CPC006 VCAP 6H-y27632-4.0
Homo sapiens, Enrichr library LINCS L1000 Chem Pert

Set type: genes differentially expressed after treatment with a drug or compound
Resource: https://clue.io/

Up-regulated or higher (38):
ADO, ADRA1A, AKAP13, ARHGAP19, CAPG, CLCNKB, COPS8, DEFB1, DNMT1, ENDOU, ERAP1, FSD1, HOMER2, IL13RA1, IL16, INO80B, KCNJ5, KCNK15, MACF1, MBNL1, MPZL1, NPRL3, NUDT9, OSBPL7, POU3F2,
PPP2R5B, PRKCI, PRKX, PRR16, RAD50, RNF167, SFRP1, SOX11, SYNRG, TCF20, UBR7, ZNF629, ZXDC

Down-regulated or lower (33):
HNRNPL, ADGRB1, BABAM2, RETREG2, CPNE6, DDX17, ASGR2, LIPA, CNOT3, CDC14B, TIMELESS, DLGAP1, ERG, CCNC, TIPARP, BCAT1, CASP10, ENPP1, GP9, ACTN4, ARHGAP35, CNOT8, WASF3, FXR1, FPGS,
GALNT1, TOR1A, CA12, TMEM230, CD86, CYP51A1, PLXND1, BAHD1
Organism: Homo sapiens
Source: Enrichr library LINCS L1000 Chem Pert
Set type: genes differentially expressed after treatment with a drug or compound
Resource: https://clue.io/

Up-regulated or higher (22):
CD44 TLCD3A CPEB3 LHPP DPYSL3 C1orf54 PPP2R5B REG1CP PWP1 ITGB5 C6orf62 CAPN10 PPP2R5C CBX4 ZNF862 C1QA EIF1B GPRASP3 ARHGAP28 ATG12 NUP93 CPLX2

Down-regulated or lower (27):
- AGGF1 (angiogenic factor with G-patch and FHA domains 1)
- ATP2B2 (ATPase plasma membrane Ca2+ transporting 2)
- ATP8B2 (ATPase phospholipid transporting 8B2)
- ATP8B4 (ATPase phospholipid transporting 8B4 (putative))
- CREBBP (CREB binding lysine acetyltransferase)
- EGFR (epidermal growth factor receptor)
- FAM117A (family with sequence similarity 117 member A)
- FOXG1 (forkhead box G1)
- GABPB1-IT1 (GABPB1 intronic transcript)
- HTR3A (5-hydroxytryptamine receptor 3A)
- IGFBP1 (insulin like growth factor binding protein 1)
- MSX1 (msh homeobox 1)
- NT5DC2 (5'-nucleotidase domain containing 2)
- RFPL2 (ret finger protein like 2)
- RFX1 (regulatory factor X1)
- RPL31 (ribosomal protein L31)
- SIRAL2 (SIR2 antiphage like 2)
- SPINK2 (serine peptidase inhibitor Kazal type 2)
- STMN1 (stathmin 1)
- ZNF783 (zinc finger protein 783)
- ZNF787 (zinc finger protein 787)
- ZNF79 (zinc finger protein 79)
- ZNHIT2 (zinc finger HIT-type containing 2)
- ZNHIT3 (zinc finger HIT-type containing 3)
- ZNHIT6 (zinc finger HIT-type containing 6)
- ZSCAN12 (zinc finger and SCAN domain containing 12)
- ZYX (zyxin)

Gene list: CPC015 MCF7 6H-bisacodyl-10.0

• [EXERCISE DETAILS]: In the records above, retype exactly the lines from the one with "- SPINK2 (serine" through the last one.

• [FINISHED TASK]:
- SPINK2 (serine peptidase inhibitor Kazal type 2)
- STMN1 (stathmin 1)
- ZNF783 (zinc finger protein 783)
- ZNF787 (zinc finger protein 787)
- ZNF79 (zinc finger protein 79)
- ZNHIT2 (zinc finger HIT-type containing 2)
- ZNHIT3 (zinc finger HIT-type containing 3)
- ZNHIT6 (zinc finger HIT-type containing 6)
- ZSCAN12 (zinc finger and SCAN domain containing 12)
- ZYX (zyxin)

Gene list: CPC015 MCF7 6H-bisacodyl-10.0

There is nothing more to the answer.